Stance configurations

Since the step sequence is not interrupted randomly, it is unlikely that the stances assumed during pauses are random. This expectation is confirmed in histograms showing leg positions during pauses in relation to the range of positions during walking. (Fig. 2). The more consistently one leg made the last protraction on its side, the more frequently it assumed stances in the anterior part of its range. The preceding of in the triplet sequence, which usually made the next to last protraction, finished in the middle of its range, while the third leg, having protracted ahead of the other two, ended in the posterior part of its range. Therefore, the most frequent stopping configuration left the front, middle and rear legs in anterior, middle and posterior positions, respectively. For individual animals, the phase difference between the left and right sides again led to an asymmetry corresponding to that found in Table 1.

Fig. 2.

Histograms of leg positions during stances. The six histograms show the three ipsilateral leg positions for left and right sides. Data from four animals are combined. For each leg the average protraction length during sustained walking was normalized and the class width was set to 0·1 of this length. PEP, posterior extreme position; AEP, anterior extreme position.

Fig. 2.

Histograms of leg positions during stances. The six histograms show the three ipsilateral leg positions for left and right sides. Data from four animals are combined. For each leg the average protraction length during sustained walking was normalized and the class width was set to 0·1 of this length. PEP, posterior extreme position; AEP, anterior extreme position.

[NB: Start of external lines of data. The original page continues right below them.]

GOBP_CELL_MATURATION
Mus musculus, MSigDB 2026.2.Mm, GO biological process

cell maturation

Exact source: GO:0048469

Members (257):
Efcab9, Wee2, Pth1r, Lcn6, Tmem249, Kdr, Ascl1, Rb1, Bsph2, Anks1, Gnaq, Tgfb1, Svs3a, Defb1, Gldn, Cftr, Ropn1, Dld, Septin4, Hes1, Cntnap2, Klf1, Brca2, Fance, Vsx1,
Zbtb7a, Mtor, Sox8, Hes5, Bfsp1, Semg1, Tssk3, Grb14, Pparg, Ccnb1, Srrm4, Catsperd, Irx5, Tdrkh, Runx1, Kcnb1, Il15, Cst5, Epas1, Slfn14, Myoc, Axl, Tdrd7, Bnc1, Plp1,
Rxra, Sptbn4, Hoxb13, Pebp1, Ntn4, Ctnnb1, Ercc2, Ptk2b, Esr2, Dlg2, Lgi4, Pgr, Heatr3, Cdc25b, Rfx3, Tfcp2l1, Pabpc1l, Gata2, L3mbtl3, Foxj1, Diaph3, Zmynd12, Bloodlinc, Ccl19, Bfsp2,
Pcsk4, Catspere2, Prkaca, Catsperz, Ank3, Trip13, Nox1, Lrrc7, Bcl11a, Btk, Cbfb, Abl2, Kcne1, Grip2, Nfasc, Tdrd1, Ngf, B4galt6, Sclt1, Tut7, Spg21, Epha8, Pmp22, Nr4a2, Lrrk2,
Cntn2, App, Slco6c1, Kcnma1, Hba-x, Hdac6, Tut4, Tusc2, Ropn1l, Neurog2, Opa1, Trim58, Kdm1a, Dmc1, Plcb1, Cebpa, Ppp2r1a, Npr2, Catsper2, Tmem79, Klf2, Dazl, Mir132, C3, Clec7a,
Kcnq3, Kcnip2, Fzd5, Mos, Sox18, Ret, Spink1, Rec8, Cdan1, Fbxo5, Ghrhr, Mir212, Calca, Tbx6, Ccr6, Nemp1, Catsperb, Adam7, Bhlha15, Map3k13, Pla2g3, Kcnq2, Spinkl, Sox10, Catsper3,
Rac2, Ednrb, Galnt3, Ccdc39, Gja1, Hif1a, Tdrd6, Akap5, Kctd9, Gsk3b, Smim45, Pld6, C2cd6, Nrxn1, Xbp1, Zar1l, Runx2, G6pd2, Plek2, Gba1, Ccl21a, Rab24, Nfix, Rac1, Fem1b,
Ythdf2, Angptl8, Shb, Tmigd1, Pou2f2, Gm15915, Rps6ka2, Foxo3, Fam20c, Il21, Tal1, Catsper4, Kif14, Ihh, Vegfa, Pla2g10, Ednra, Catsperg2, Pdgfb, Gata3, Tmem262, Tcp11, Actl6b, Pde3a, G6pdx,
Scarf1, Catsper1, Runx3, Cdkn1c, Fev, Mir133b, Farp2, Hoxa5, Zar1, Bap1, Gdf11, Id2, Fgfr1, Foxa1, P2rx5, Gpat4, Bsph1, Slc26a6, Aurka, Washc5, Rac3, Lhx6, Abhd2, Ren1, Tcp11x2,
C1ql1, Nrcam, Mecp2, B4galt5, Tdrd5, Slc22a14, Asb7, Washc1, Edn1, Sirt2, Six3, Ereg, Slc26a3, Bcl2, Nppc, Insl3, Rxfp2, Cspg4, Akr1b1, Adgrb3, Oosp2, Hemgn, Fbxo41, Ier3ip1, C1qa,
Rnd1, Cabyr, Iqcf1, Tmprss12, Rnase9, Lsm14b, Catspere1
Organism: Homo sapiens
Source: Enrichr library DepMap CRISPR GeneDependency CellLines 2023
Set type: genes whose CRISPR knockout reduces the fitness of a cancer cell line
Resource: https://depmap.org/

Genes (422):
AAR2, AARS2, AASDHPPT, ACSL3, ADAT2, ADAT3, AGAP9, AGPAT1, AHCYL1, AIFM1, ALG8, ANAPC13, ANKRD49, ARHGEF5, ARID2, ARMC6, ARPC2, ASCC3, ASH1L, ASH2L, ASPM, ATAD5, ATP2B1, ATP5PF, ATXN10,
AURKAIP1, BCAR1, BET1, BMI1, BRAT1, BRPF1, BTAF1, C18ORF21, C1D, C8orf33, C9orf78, CAND1, CANT1, CASC3, CBLL1, CCDC12, CD2BP2, CDIN1, CDK13, CDK6, CENPO, CENPP, CENPX, CEP120, CEP131,
CEP135, CEP152, CEP295, CEP350, CEP55, CEP85, CFDP1, CHCHD3, CHCHD5, CHD8, CHTF18, CHTF8, CIAO2A, CIT, CITED4, CKS2, CLK2, CNOT9, CNPY2, COA5, COP1, CPAMD8, CSK, CTAGE9, CTC1,
CUL2, CWC25, CXXC1, DCTN1, DDA1, DDN, DDX1, DET1, DHX35, DICER1, DIDO1, DLGAP5, DMRTA2, DNAJB6, DNAJC2, DNLZ, DOLK, DOLPP1, DPH1, DPH2, DPH5, DPH6, DPY30, DRAP1, DROSHA,
DYNC1LI2, EAF1, EDC4, EED, EEF1A1, EEFSEC, EHMT2, EIF1AY, EIF3K, EIF5B, ELAVL1, ELOF1, EMC1, EMC4, EMC6, ENO1, ENPP7, EXOC2, EXOC4, EZH2, FAM50A, FBXL19, FCGR1A, FERMT2, FIS1,
FOXO3B, FOXR2, FRG2B, FRG2C, FURIN, FZR1, GGT1, GLMN, GLRX3, GOLGA6B, GOLGA6L6, GOLGA8N, GOLGA8R, GOLT1B, GPATCH1, GTSE1, H2AC7, H2BC3, H3-4, H3C11, HAND2, HAPSTR1, HBS1L, HDAC2, HDAC8,
HEMK2, HEXIM1, HID1, HNRNPA1L2, HSD17B12, HSF1, HSPA14, HUS1, ICE2, IDH3A, IGF1R, ILK, IMMT, INHBE, INTS14, INTS15, INTS4, IRS2, ISL1, ITGAV, ITGB5, KAT2A, KDM1A, KDM8, KDSR,
KIF14, KMT2A, KRT8, KRTAP10-9, KRTAP9-6, KRTCAP2, LAGE3, LAMTOR1, LAMTOR4, LCE1F, LCE2C, LDB1, LENG1, LENG8, LIN54, LMNB1, LSM14A, MAFG, MBTPS2, MCMBP, MED10, MED13, MED15, MED19, MED24,
MED25, MED7, METTL1, MIB1, MICOS10, MIOS, MLLT1, MMGT1, MRE11, MRPL14, MRPL28, MRPL54, MRPL58, MRPL9, MRPS17, MRPS25, MT1G, MTIF2, MYBL2, MZT2A, NAA35, NAA38, NACA2, NCDN, NCKAP1,
NDE1, NDUFA13, NDUFA6, NDUFA9, NDUFV1, NFKBIE, NFRKB, NIPBL, NKAPD1, NME2, NPM1, NR2C2AP, NRAS, NRDC, NSMCE1, NSMCE2, NSMCE4A, NSRP1, NUTM2A, NXT1, OR10A4, OR10T2, OR4N2, ORC3, OST4,
OTUD5, OXSM, PALB2, PARS2, PARVB, PAXIP1, PCM1, PCNT, PDCD5, PDCL, PFDN4, PGLS, PHF12, PHOX2B, PIK3CA, PIK3R4, PLAGL2, PNISR, PNKP, POGZ, POLE3, POLR2M, POLR3D, POT1, PPIH,
PPP4R3A, PRDM10, PRKRIP1, PRPF39, PRR12, PRRC2A, PSMG1, PSTK, PTBP1, PTDSS1, PTK2, PTMS, RABL2A, RAF1, RANBP1, RARS2, RBM10, RBM12, RBM15, RBM33, RBM5, RBSN, REV3L, RGP1, RHBDF1,
RNASEH2A, RNASEH2C, RNF40, RPL13A, RPL15, RPL21, RPL23A, RPL35A, RPL36A, RPL41, RPL6, RPL7L1, RPRD1B, RPS10, RPS2, RPSA, RRAGA, RRAGC, RRN3, RRP36, RTRAF, RTTN, SAP130, SCAF4, SCNM1,
SEPHS2, SEPSECS, SETD2, SETDB1, SHOC2, SINHCAF, SIVA1, SKIC2, SKIC3, SLC25A5, SLC2A1, SLC30A9, SLC31A1, SMARCA4, SMG1, SNRNP48, SNRPA, SNRPD3, SOCS3, SOWAHC, SPICE1, SREK1, SRRD, SRRM2, STAG1,
STAG2, STRIP1, STT3A, SUMO2, SUZ12, TACC3, TADA2B, TADA3, TAF13, TAF1D, TAF6L, TBC1D31, TCERG1, TDP2, TEDC1, TEDC2, TEFM, TEN1, TGFBRAP1, THOC6, THRAP3, TMEM167A, TNFRSF8, TOX4, TPRKB,
TRAF2, TRIT1, TRMT6, TRMT61A, TRNAU1AP, TSEN34, TSLIG3B, TTC14, TUBD1, TUBE1, TXNDC17, TXNRD1, UBA6, UBE3D, UBR5, UNC45A, UQCR11, USP18, UTP14A, UVRAG, VEZF1, VEZT, VPS16, VPS29, VPS45,
VPS4A, VPS52, VPS53, VPS54, WAC, WARS2, WDR36, WDR59, WDR70, WRAP73, XRCC2, YEATS2, YTHDF2, ZBTB2, ZC3H13, ZC3H3, ZC3H4, ZFR, ZFX, ZNF217, ZNHIT1, ZRANB2

Gene set: SK-N-AS
GO term: UGG codon-amino acid adaptor activity
Species: Candida albicans SC5314
Database: Gene Ontology annotations
Description: A triplet codon-amino acid adaptor activity that recognizes a UGG codon.
Identifier: GO:0033416
Synonyms: TGG codon-amino acid adaptor activity
Parent terms: is a triplet codon-amino acid adaptor activity
Aspect: molecular function
Evidence codes: ISM sequence model

Genes annotated directly (2):
- tW(CCA)1 (tRNA-Trp): enables, ISM PMID:9023104
- tW(CCA)2 (tRNA-Trp): enables, ISM PMID:9023104
Disease: Combined molybdoflavoprotein enzyme deficiency
Species: Homo sapiens
Database: DisGeNET, all sources
UMLS: C0268119
Class: Disease or Syndrome

Score 0.3 or more (2):
MOCS1, MOCS2

Score 0.1 to 0.3 (1):
- GPHN (gephyrin)

Score below 0.1, mostly text-mined (10):
- SUOX (sulfite oxidase)
- XDH (xanthine dehydrogenase)
- ADA (adenosine deaminase)
- ADK (adenosine kinase)
- ADSL (adenylosuccinate lyase)
- AOX1 (aldehyde oxidase 1)
- KIF1A (kinesin family member 1A)
- GLUL (glutamate-ammonia ligase)
- PNP (purine nucleoside phosphorylase)
- NT5C2 (5'-nucleotidase, cytosolic II)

These findings show that stick insects have preferred stopping points in the ipsilateral triplet sequence and that they assume preferred stances when stationary; they do not yet establish whether these preferred stances are themselves normal walking configurations. Before this question could be answered, it was necessary to find a method of representing the leg configurations which occur during steady walking. The method chosen here is based on a geometrical graphing of simultaneous leg positions for each ipsilateral leg pair (Fig. 3). For the cyclic, phase-shifted stepping of two legs, this procedure generates Lissajous-like figures (Scharstein & Horsmann, cited in Wendler, 1978). The progression of successive positions traces hour-glass figures which are shifted and distorted as the legs take stances that are closer together or farther apart. The top and bottom of the hour-glass, non-intersecting segments of positive slope, represent intervals of joint retraction by the two legs; the progression in time is toward the lower left. Of these two more or less parallel segments for adjacent legs, the segment at the lower right corresponds to the interval between the protraction of the posterior leg and the subsequent protraction of the anterior leg. During this interval, the two legs are closest together. The two intersecting segments of the figure, both usually with negative slope, represent intervals in which one leg protracts and moves rapidly forward while the other leg continues its slower retraction. Neither time nor walking speed explicitly appears, but the latter can be envisaged as the speed with which the successive leg positions advance along the path. This representation would be most useful if the form of the path were constant for different walking speeds, but for adult stick insects this is not quite the case. One reason is that protraction duration does not lengthen in proportion to retraction duration as step period increases. In fact, protraction duration remains generally constant (Wendler, 1964; Graham, 1972). Therefore, as walking speed decreases, each leg changes its position less during the protraction phase of the second leg. This factor should cause the angle between the intersecting segments to approach a right angle for slow walking.

Fig. 3.

Schematic diagram ahowing the relation between temporal and spatial representations of ipsilateral walking coordination. The figure illustrates the basis used in Fig. 4 for the comparison of stances with leg configurations of steady walking. The geometrical representation graphs the path traced out by successive positions of two legs. The abscissa and ordinate show leg position with the lower left comer of the square representing posterior for both legs. The open bars for each axis extend from the leg’s mean retraction endpoint to its mean protraction endpoint; this mean step range is normalized for each leg. The small arrows beside the path indicate the direction of the progression for forward walking. Each of the four line segments corresponds to the thick-lined interval in the associated inset ; these insets depict the position of the two legs versus time in a conventional manner. The four comer points are the mean leg positions when one leg or the other switches between protraction and retraction (black points in the insets). See text for further details.

Fig. 3.

Schematic diagram ahowing the relation between temporal and spatial representations of ipsilateral walking coordination. The figure illustrates the basis used in Fig. 4 for the comparison of stances with leg configurations of steady walking. The geometrical representation graphs the path traced out by successive positions of two legs. The abscissa and ordinate show leg position with the lower left comer of the square representing posterior for both legs. The open bars for each axis extend from the leg’s mean retraction endpoint to its mean protraction endpoint; this mean step range is normalized for each leg. The small arrows beside the path indicate the direction of the progression for forward walking. Each of the four line segments corresponds to the thick-lined interval in the associated inset ; these insets depict the position of the two legs versus time in a conventional manner. The four comer points are the mean leg positions when one leg or the other switches between protraction and retraction (black points in the insets). See text for further details.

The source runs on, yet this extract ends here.